(LISTED ENTRIES)

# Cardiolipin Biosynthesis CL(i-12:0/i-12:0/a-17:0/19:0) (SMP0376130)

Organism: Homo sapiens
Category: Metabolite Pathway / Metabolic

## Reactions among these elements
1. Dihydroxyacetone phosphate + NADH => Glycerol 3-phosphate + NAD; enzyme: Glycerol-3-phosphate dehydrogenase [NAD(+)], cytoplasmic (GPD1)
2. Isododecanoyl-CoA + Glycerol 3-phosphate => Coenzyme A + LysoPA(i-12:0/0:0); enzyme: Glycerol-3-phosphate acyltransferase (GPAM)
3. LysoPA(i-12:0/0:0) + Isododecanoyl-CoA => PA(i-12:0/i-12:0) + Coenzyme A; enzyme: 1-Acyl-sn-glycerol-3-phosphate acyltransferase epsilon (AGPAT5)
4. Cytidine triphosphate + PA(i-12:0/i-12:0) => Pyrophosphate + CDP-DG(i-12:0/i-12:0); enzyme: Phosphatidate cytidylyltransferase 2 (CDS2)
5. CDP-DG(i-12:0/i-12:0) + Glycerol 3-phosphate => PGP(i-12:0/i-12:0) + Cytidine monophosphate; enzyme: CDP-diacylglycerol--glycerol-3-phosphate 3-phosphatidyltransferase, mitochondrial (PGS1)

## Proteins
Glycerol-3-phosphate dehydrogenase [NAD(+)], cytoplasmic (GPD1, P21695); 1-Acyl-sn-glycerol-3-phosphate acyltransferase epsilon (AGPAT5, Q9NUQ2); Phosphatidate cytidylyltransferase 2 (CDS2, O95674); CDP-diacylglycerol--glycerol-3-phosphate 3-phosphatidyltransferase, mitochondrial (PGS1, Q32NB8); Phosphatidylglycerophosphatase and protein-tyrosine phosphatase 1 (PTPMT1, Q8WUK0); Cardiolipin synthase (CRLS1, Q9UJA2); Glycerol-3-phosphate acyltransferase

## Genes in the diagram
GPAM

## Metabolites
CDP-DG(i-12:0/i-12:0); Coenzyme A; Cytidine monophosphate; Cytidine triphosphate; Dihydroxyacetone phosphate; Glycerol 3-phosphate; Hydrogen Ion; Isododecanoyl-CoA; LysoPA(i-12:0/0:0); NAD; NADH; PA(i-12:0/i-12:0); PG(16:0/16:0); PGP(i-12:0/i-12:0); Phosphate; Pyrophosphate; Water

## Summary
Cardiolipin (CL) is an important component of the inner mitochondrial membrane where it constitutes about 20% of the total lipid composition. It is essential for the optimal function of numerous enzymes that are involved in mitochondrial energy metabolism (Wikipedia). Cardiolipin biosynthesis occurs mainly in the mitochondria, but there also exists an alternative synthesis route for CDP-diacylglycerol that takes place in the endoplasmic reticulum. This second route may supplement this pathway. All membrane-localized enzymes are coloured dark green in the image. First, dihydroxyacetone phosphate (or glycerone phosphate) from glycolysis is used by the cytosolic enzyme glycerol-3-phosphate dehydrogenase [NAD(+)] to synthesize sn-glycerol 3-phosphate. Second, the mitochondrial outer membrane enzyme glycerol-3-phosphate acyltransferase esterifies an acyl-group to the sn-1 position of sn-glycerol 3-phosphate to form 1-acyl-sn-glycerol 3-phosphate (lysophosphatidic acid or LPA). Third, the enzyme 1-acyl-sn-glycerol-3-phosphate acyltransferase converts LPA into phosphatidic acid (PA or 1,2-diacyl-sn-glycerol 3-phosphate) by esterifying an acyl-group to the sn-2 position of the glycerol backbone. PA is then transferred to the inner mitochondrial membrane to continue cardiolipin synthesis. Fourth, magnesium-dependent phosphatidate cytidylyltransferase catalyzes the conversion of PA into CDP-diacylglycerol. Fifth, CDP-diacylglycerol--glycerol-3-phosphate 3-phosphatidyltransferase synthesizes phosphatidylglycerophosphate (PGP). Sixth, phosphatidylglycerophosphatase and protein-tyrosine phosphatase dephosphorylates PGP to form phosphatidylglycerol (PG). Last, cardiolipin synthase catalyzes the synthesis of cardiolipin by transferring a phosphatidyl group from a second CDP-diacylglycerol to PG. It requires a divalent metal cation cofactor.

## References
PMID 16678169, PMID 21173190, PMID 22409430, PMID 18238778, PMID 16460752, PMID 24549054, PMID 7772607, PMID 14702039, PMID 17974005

(End LISTED ENTRIES)
(LISTED ENTRIES)

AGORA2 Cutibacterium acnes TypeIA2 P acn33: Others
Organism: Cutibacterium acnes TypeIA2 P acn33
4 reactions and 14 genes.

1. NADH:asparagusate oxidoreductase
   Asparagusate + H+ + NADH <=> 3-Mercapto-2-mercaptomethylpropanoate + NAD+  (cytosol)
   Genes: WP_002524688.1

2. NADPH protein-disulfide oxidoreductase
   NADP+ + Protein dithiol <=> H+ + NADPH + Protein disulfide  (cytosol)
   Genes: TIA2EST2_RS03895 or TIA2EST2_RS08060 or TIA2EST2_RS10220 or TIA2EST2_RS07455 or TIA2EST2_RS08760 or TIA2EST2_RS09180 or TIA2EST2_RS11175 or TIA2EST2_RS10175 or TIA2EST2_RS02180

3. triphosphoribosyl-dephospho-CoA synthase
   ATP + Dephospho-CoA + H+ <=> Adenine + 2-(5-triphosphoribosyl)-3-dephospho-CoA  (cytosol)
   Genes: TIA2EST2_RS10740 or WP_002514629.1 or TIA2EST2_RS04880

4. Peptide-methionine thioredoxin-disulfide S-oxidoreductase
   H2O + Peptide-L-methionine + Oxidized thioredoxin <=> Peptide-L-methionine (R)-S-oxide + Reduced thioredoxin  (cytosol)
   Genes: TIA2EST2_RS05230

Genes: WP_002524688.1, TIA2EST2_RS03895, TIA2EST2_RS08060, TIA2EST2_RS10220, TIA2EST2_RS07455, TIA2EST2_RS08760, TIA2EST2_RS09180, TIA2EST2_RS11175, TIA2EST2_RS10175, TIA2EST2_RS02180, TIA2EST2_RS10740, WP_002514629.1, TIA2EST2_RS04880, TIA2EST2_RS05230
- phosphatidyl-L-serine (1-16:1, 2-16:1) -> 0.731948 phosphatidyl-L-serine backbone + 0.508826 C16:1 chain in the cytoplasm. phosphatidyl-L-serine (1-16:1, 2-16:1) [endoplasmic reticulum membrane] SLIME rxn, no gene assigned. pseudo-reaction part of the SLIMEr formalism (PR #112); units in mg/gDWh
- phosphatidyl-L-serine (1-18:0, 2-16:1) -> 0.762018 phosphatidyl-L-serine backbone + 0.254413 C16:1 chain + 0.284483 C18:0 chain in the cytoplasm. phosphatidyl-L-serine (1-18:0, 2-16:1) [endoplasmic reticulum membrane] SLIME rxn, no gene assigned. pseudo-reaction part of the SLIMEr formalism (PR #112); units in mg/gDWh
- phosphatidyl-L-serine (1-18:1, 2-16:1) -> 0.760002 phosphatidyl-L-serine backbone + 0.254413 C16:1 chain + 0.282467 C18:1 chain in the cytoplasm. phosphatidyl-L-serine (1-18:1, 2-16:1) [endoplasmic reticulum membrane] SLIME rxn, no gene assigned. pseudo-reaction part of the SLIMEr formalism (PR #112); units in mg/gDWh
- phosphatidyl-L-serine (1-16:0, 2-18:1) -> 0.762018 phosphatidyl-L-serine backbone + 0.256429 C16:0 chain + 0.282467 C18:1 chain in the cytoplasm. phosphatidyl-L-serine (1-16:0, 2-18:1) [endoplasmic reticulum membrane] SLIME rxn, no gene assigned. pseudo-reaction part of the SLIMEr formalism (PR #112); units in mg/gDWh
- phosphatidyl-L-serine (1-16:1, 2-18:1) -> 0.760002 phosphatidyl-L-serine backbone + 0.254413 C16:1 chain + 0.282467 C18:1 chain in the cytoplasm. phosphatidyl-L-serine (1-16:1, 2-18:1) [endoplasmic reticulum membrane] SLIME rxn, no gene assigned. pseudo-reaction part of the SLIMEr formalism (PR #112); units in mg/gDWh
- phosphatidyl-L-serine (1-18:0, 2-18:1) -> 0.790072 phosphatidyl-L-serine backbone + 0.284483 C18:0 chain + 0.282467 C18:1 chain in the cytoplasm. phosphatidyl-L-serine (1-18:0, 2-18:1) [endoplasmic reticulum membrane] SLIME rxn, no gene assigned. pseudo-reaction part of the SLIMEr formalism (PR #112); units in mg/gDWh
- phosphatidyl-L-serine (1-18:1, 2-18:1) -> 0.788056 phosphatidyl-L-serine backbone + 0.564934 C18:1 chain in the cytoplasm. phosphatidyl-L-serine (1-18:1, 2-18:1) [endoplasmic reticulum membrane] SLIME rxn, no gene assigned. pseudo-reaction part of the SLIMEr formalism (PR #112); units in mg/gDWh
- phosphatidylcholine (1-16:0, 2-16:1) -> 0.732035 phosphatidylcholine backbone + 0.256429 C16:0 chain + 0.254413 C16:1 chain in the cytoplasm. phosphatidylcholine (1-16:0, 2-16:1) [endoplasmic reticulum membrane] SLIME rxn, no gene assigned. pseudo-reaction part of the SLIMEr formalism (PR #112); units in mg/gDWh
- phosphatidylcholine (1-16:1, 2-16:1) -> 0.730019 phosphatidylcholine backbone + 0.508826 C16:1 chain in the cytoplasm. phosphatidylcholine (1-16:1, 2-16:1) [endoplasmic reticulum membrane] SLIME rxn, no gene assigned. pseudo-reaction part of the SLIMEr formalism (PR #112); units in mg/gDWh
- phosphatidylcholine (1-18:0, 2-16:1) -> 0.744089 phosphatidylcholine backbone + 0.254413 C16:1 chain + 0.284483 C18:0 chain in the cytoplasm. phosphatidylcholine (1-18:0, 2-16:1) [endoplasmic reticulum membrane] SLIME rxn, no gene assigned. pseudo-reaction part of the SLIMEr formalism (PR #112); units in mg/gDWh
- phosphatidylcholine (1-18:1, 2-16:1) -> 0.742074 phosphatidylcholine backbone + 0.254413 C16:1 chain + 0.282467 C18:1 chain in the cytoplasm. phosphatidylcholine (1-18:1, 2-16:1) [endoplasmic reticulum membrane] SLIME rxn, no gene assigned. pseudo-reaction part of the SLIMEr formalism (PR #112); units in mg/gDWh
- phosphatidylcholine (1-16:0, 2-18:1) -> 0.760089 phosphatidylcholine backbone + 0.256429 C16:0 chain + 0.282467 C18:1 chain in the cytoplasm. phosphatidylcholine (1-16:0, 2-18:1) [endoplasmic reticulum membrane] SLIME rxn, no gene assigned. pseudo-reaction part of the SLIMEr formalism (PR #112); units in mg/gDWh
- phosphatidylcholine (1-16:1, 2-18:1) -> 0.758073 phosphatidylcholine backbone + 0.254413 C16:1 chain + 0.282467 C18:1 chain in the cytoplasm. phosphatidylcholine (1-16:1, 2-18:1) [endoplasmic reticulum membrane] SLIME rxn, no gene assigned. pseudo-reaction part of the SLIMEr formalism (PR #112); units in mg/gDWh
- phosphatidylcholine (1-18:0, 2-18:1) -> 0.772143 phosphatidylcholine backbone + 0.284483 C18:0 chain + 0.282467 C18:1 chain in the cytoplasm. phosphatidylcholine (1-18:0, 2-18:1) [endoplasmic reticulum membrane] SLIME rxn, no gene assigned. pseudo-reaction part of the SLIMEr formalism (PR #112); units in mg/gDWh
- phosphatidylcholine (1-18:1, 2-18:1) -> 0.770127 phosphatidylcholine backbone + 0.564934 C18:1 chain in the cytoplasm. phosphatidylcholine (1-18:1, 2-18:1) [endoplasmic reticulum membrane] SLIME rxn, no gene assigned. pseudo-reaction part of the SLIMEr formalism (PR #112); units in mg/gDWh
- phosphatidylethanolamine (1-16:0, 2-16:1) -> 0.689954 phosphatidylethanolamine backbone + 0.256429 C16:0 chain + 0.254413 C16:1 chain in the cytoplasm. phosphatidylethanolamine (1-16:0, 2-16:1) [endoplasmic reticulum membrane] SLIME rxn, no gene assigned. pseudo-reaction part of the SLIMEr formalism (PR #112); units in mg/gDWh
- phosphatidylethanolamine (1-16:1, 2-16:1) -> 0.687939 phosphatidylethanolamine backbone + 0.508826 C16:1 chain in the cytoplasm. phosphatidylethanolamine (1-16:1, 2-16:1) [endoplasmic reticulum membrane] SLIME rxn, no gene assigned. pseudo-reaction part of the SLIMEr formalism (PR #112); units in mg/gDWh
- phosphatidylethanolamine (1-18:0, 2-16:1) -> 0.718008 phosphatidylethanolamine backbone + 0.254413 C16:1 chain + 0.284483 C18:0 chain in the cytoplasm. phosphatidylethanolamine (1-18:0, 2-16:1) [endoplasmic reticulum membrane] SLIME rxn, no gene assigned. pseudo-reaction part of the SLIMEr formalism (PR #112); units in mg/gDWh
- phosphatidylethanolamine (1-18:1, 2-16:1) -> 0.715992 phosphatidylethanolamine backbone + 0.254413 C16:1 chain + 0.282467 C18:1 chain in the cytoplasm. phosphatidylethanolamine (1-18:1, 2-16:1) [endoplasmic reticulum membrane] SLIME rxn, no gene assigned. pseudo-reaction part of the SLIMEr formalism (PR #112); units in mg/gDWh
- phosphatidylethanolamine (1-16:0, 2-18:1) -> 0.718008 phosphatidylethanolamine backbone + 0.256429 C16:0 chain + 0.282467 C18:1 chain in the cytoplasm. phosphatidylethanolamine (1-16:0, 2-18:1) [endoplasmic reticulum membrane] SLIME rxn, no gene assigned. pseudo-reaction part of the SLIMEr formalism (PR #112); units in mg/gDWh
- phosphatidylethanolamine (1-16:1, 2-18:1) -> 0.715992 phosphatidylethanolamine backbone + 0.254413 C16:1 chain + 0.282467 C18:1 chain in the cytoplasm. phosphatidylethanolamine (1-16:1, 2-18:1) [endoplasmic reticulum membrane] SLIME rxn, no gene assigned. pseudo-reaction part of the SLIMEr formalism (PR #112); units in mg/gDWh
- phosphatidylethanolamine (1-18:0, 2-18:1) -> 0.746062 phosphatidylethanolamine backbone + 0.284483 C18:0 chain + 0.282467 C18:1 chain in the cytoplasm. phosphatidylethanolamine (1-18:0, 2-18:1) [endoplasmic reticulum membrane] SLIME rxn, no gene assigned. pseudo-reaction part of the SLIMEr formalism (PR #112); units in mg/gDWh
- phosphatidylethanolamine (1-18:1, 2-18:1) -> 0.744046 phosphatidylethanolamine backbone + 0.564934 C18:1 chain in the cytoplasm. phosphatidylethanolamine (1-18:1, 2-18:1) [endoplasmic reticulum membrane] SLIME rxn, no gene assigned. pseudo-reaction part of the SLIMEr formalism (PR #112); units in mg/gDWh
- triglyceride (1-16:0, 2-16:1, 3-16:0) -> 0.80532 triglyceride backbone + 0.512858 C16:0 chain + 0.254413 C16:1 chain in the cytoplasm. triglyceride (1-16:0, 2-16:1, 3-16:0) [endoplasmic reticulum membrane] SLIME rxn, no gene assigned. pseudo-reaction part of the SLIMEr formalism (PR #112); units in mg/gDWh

(End LISTED ENTRIES)
(LISTED ENTRIES)

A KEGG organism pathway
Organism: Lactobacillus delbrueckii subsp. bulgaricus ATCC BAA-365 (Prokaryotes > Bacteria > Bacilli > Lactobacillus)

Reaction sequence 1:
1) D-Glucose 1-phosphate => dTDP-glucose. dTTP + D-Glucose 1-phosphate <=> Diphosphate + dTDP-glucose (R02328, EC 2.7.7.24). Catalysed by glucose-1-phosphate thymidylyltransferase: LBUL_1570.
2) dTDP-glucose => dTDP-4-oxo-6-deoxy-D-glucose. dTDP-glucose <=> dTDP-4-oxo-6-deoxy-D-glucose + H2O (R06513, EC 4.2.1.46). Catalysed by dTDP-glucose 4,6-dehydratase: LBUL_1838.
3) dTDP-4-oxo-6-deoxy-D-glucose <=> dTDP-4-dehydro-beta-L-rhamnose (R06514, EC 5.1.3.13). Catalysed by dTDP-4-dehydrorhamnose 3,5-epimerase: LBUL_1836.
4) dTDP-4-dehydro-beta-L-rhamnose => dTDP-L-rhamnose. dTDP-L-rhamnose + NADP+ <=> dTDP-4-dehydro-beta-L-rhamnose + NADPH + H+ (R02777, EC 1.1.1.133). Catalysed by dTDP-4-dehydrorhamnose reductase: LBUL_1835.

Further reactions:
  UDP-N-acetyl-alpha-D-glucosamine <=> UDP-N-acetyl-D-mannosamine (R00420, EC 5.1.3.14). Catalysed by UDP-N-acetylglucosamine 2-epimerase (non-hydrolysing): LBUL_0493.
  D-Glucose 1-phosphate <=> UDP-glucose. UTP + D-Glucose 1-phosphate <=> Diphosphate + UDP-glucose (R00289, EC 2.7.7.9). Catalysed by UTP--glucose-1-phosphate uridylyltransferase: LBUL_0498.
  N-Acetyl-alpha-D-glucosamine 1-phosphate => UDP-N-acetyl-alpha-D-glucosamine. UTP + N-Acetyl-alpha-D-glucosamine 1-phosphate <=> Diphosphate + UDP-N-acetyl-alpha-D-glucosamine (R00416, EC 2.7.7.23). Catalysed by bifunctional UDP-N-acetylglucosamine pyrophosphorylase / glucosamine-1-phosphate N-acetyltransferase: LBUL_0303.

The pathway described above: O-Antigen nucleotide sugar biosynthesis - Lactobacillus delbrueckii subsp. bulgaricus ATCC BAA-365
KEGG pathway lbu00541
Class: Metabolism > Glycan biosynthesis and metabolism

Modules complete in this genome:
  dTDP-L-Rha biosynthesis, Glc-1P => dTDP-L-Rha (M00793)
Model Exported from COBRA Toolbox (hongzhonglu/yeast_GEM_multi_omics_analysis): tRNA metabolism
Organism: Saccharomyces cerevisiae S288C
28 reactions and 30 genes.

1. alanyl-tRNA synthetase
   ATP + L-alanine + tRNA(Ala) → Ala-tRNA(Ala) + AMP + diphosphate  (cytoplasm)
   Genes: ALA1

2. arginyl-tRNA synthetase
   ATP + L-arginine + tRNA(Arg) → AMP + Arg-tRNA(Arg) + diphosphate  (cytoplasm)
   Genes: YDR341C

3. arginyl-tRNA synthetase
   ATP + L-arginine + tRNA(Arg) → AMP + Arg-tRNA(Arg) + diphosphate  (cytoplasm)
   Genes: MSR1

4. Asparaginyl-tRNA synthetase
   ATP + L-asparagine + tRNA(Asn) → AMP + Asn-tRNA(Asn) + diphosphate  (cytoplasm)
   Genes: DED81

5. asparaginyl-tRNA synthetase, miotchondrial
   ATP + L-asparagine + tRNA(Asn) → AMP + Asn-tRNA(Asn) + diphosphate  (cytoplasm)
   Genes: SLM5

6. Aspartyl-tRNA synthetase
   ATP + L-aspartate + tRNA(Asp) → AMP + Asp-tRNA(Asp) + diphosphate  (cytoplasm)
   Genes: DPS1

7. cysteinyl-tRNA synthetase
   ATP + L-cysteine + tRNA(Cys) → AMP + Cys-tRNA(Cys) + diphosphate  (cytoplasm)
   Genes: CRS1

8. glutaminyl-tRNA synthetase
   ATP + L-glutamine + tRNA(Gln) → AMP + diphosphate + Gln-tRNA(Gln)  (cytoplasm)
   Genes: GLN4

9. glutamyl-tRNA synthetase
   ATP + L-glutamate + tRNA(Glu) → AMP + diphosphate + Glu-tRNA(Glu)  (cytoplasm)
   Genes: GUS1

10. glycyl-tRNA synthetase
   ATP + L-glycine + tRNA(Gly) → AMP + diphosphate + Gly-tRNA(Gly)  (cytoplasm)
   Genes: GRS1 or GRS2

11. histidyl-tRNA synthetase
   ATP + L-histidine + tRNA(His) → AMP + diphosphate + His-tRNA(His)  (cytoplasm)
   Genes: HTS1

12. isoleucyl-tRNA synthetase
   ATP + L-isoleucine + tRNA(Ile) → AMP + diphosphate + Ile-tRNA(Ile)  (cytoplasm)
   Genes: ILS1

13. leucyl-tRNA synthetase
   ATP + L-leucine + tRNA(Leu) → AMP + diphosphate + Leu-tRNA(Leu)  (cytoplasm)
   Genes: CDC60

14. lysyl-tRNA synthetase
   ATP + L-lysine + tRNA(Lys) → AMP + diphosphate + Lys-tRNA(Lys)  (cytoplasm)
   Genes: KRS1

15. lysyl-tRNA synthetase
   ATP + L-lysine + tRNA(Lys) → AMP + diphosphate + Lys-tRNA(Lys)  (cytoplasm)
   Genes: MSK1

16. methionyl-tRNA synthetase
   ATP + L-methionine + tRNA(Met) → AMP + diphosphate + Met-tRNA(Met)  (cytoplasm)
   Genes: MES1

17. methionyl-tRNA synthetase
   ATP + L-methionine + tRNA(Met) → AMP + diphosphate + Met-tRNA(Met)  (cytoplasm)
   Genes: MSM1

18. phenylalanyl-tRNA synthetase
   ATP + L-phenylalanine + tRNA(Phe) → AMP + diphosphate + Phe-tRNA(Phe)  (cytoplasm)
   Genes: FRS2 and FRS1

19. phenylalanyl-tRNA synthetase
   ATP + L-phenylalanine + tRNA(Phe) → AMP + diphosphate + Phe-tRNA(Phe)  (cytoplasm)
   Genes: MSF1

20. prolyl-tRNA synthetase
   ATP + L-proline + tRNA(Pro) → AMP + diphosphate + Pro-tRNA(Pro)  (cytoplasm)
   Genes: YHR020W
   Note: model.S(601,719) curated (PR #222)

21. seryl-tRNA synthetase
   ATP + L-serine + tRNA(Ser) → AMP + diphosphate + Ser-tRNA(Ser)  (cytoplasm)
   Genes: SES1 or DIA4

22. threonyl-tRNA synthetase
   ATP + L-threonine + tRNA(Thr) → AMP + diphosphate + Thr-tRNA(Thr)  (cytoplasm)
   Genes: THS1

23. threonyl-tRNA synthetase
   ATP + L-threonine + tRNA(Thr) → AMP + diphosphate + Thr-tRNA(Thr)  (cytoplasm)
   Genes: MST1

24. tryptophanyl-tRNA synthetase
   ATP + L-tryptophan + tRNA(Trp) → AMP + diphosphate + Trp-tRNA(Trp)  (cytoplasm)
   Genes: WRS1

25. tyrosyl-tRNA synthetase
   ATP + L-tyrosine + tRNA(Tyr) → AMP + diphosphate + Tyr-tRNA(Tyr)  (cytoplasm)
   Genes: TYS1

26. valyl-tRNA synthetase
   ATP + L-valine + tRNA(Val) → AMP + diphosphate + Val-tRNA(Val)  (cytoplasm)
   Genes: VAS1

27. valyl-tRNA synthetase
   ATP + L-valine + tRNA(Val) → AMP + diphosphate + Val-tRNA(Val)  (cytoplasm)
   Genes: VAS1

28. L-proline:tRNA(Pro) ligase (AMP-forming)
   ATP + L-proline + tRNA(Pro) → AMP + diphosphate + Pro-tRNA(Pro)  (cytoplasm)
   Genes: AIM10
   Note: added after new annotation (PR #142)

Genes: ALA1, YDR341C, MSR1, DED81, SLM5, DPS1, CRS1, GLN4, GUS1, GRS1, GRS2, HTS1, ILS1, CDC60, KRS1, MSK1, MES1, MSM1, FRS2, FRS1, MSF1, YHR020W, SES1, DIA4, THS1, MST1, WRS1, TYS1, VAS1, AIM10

(End LISTED ENTRIES)

TASK DESCRIPTION: Reproduce verbatim the lines above, from the line with "28. L-proline:tRNA(Pro) ligase (AMP-forming)" through the line with "TYS1, VAS1, AIM10".

ANSWER AREA:
28. L-proline:tRNA(Pro) ligase (AMP-forming)
   ATP + L-proline + tRNA(Pro) → AMP + diphosphate + Pro-tRNA(Pro)  (cytoplasm)
   Genes: AIM10
   Note: added after new annotation (PR #142)

Genes: ALA1, YDR341C, MSR1, DED81, SLM5, DPS1, CRS1, GLN4, GUS1, GRS1, GRS2, HTS1, ILS1, CDC60, KRS1, MSK1, MES1, MSM1, FRS2, FRS1, MSF1, YHR020W, SES1, DIA4, THS1, MST1, WRS1, TYS1, VAS1, AIM10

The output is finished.